The Young Girl and the Soldier
It was times of war. Out of breath, the young girl trying to escape Nazi soldiers collapsed under a tree. She looked tired, and obviously had spent many a night without sleep because she had to hide. She knew well where they would take her if they found her. She wore a loose pair of slacks made of rough material and a pair of boots. She inspected the bag she was carrying…so little food left. She would make do for a few more days, and then…well, back then, there were no “then’s.” She found the sun’s rays reaching out to her through the branches of the tree, so she lay down. She had to rest for a while and then had to figure out what to do.
When she awakened it was already dark. The moist cold of the forest made her shiver. No light shined anywhere. Complete darkness. She raised her head to see that even the moonlight was in hiding. She sighed and wished the war were over. Men were worn out. What kind of fight was this? She fell asleep again.
She woke up in the early hours of the morning and drank a little water. She strained her ears to hear the birds. She smiled bitterly, because she was just imagining.

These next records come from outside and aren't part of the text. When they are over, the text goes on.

KBase model GCF_000233715.2: One carbon pool by folate
Organism: Desulfoscipio gibsoniae DSM 7213
8 reactions and 6 genes.
The model file names no subsystems; reactions are grouped by the subsystem or pathway that their identifiers have in BiGG, VMH, KEGG or MetaCyc.

1. 5-methyltetrahydrofolate:NADP+ oxidoreductase, EC 1.5.1.20
   NADP + 5-Methyltetrahydrofolate <-> NADPH + H+ + 5-10-Methylenetetrahydrofolate  (cytosol)
   Genes: DESGI_RS09670 and DESGI_RS09690

2. 5,10-methylenetetrahydrofolate:NADP+ oxidoreductase, EC 1.5.1.5
   NADP + 5-10-Methylenetetrahydrofolate <-> NADPH + 5-10-Methenyltetrahydrofolate  (cytosol)
   Genes: DESGI_RS12440

3. 5,10-Methenyltetrahydrofolate 5-hydrolase(decyclizing), EC 3.5.4.9
   H2O + 5-10-Methenyltetrahydrofolate <-> H+ + 10-Formyltetrahydrofolate  (cytosol)
   Genes: DESGI_RS00785 or DESGI_RS12440

4. Formate:tetrahydrofolate ligase (ADP-forming), EC 6.3.4.3
   ATP + Formate + Tetrahydrofolate <-> ADP + Phosphate + 10-Formyltetrahydrofolate  (cytosol)
   Genes: DESGI_RS00785

5. 5-Formiminotetrahydrofolate ammonia-lyase (cyclizing), EC 4.3.1.4
   NH3 + 5-10-Methenyltetrahydrofolate -> 2 H+ + 5-Formiminotetrahydrofolate  (cytosol)
   Genes: DESGI_RS12435

6. 5-methyltetrahydrofolate:NAD+ oxidoreductase, EC 1.5.1.20
   NAD + 5-Methyltetrahydrofolate <-> NADH + H+ + 5-10-Methylenetetrahydrofolate  (cytosol)
   Genes: DESGI_RS09670 and DESGI_RS09690

7. 5-Formyltetrahydrofolate cyclo-ligase (ADP-forming), EC 6.3.3.2
   ATP + 5-Formyltetrahydrofolate -> ADP + Phosphate + 5-10-Methenyltetrahydrofolate  (cytosol)
   Genes: DESGI_RS10200

8. 5,6,7,8-Tetrahydrofolate:NADP+ oxidoreductase, EC 1.5.1.3
   NADPH + H+ + Dihydrofolate -> NADP + Tetrahydrofolate  (cytosol)
3R 3 Hydroxybutanoyl acyl carrier protein hydro lyase | 3R 3 Hydroxybutanoyl acyl carrier protein => But 2 enoyl acyl carrier protein + H2O | cytosol | - | ((DKZ27_07780 or LLMG_RS08935_missing) or (lp_1677_missing or DKZ27_07780)) or (DKZ27_02925 or DKZ27_07780 or DKZ27_07820) | -
Malolactic enzyme | H+ + L-Malate => CO2 + L-Lactate | cytosol | - | DKZ27_03780 | -
Butyryl acyl carrier proteinmalonyl acyl carrier proteinC acyltransferase decarboxylating | Butyryl acyl carrier protein + H+ + Malonyl acyl carrier protein => 3 Oxohexanoyl acyl carrier protein + Acyl carrier protein + CO2 | cytosol | - | DKZ27_07810 | -
3R 3 Hydroxyhexanoyl acyl carrier proteinNADP oxidoreductase | 3 Oxohexanoyl acyl carrier protein + H+ + NADPH => 3 Hydroxyhexanoyl acp + NADP+ | cytosol | - | DKZ27_07890 or DKZ27_07805 | -
3R 3 Hydroxybutanoyl acyl carrier protein hydro lyase | 3 Hydroxyhexanoyl acp => Trans Hex 2 enoyl acp + H2O | cytosol | - | ((DKZ27_07780 or LLMG_RS08935_missing) or (lp_1677_missing or DKZ27_07780)) or (DKZ27_02925 or DKZ27_07780 or DKZ27_07820) | -
Hexanoyl acyl carrier proteinmalonyl CoA C acyltransferase | Trans Hex 2 enoyl acp + H+ + NADH => Hexanoyl acyl carrier protein + NAD+ | cytosol | - | DKZ27_07840 | -
Hexanoyl acyl carrier proteinmalonyl acyl carrier protein C acyltransferase | H+ + Hexanoyl acyl carrier protein + Malonyl acyl carrier protein => 3 Oxooctanoyl acyl carrier protein + Acyl carrier protein + CO2 | cytosol | - | DKZ27_07810 | -
3R 3 Hydroxyoctanoyl acyl carrier proteinNADP oxidoreductase | 3 Oxooctanoyl acyl carrier protein + H+ + NADPH => 3 Hydroxyoctanoyl acyl carrier protein + NADP+ | cytosol | - | DKZ27_07890 or DKZ27_07805 | -
3R 3 Hydroxybutanoyl acyl carrier protein hydro lyase | 3 Hydroxyoctanoyl acyl carrier protein => Trans Oct 2 enoyl acp + H2O | cytosol | - | ((DKZ27_07780 or LLMG_RS08935_missing) or (lp_1677_missing or DKZ27_07780)) or (DKZ27_02925 or DKZ27_07780 or DKZ27_07820) | -
Octanoyl acyl carrier proteinmalonyl CoA C acyltransferase | Trans Oct 2 enoyl acp + H+ + NADH => NAD+ + Octanoyl acyl carrier protein | cytosol | - | DKZ27_07840 | -
Octanoyl acyl carrier proteinmalonyl acyl carrier protein C acyltransferase decarboxylating | H+ + Malonyl acyl carrier protein + Octanoyl acyl carrier protein => 3 Oxodecanoyl acyl carrier protein + Acyl carrier protein + CO2 | cytosol | - | DKZ27_07810 | -
3R 3 Hydroxydecanoyl acyl carrier proteinNADP oxidoreductase | 3 Oxodecanoyl acyl carrier protein + H+ + NADPH => 3R 3 Hydroxydecanoyl acyl carrier protein + NADP+ | cytosol | - | DKZ27_07890 or DKZ27_07805 | -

There could be no birds in such hell. She rose to her feet slowly, afraid of making any noise. She was on the run for days. In the end they had left her in this forest hoping she would survive somehow. She was still very young. She had found herself in the middle of what was just after she had finished school. Things started happening much faster after her father’s death. It had all started with innocent protests of war, then…then, here she was. Her only sin was to have been born into a different religion.
Days were passing and there was little she could do. Soldiers were everywhere. She was running out of food. She often wondered what had happened to the friends she had set out with. Maybe they were all dead. Who knew?
All of a sudden, she shuddered from a sound she heard nearby. It was a moan. She walked towards the moaning. Then, she saw him, a wounded soldier. His shoulder was bleeding. He was about to pass out, when with one last effort, he opened his eyes, gazed into hers and out-stretched his hand. He was losing a lot of blood. His blond hair turned thick with dust and blood. “How young and how innocent,” she thought.
She gathered her strength and tried to drag him to her hiding place. She tried not to hurt him. She took out the water and wiped his face and wet his lips. She wanted this war to end. She took out her jacket, tore off a sleeve and wrapped the wound, trying to stop the bleeding. She started crying to feel so helpless. She wiped away the tears with her now bloody hands and wrapped the wound carefully with the rest of the jacket. She placed her bag under his head. Now, all was in God’s hands. When she saw the blood on his leg, she remembered the motorbike next to him. She had to hide it as well in case it could be seen.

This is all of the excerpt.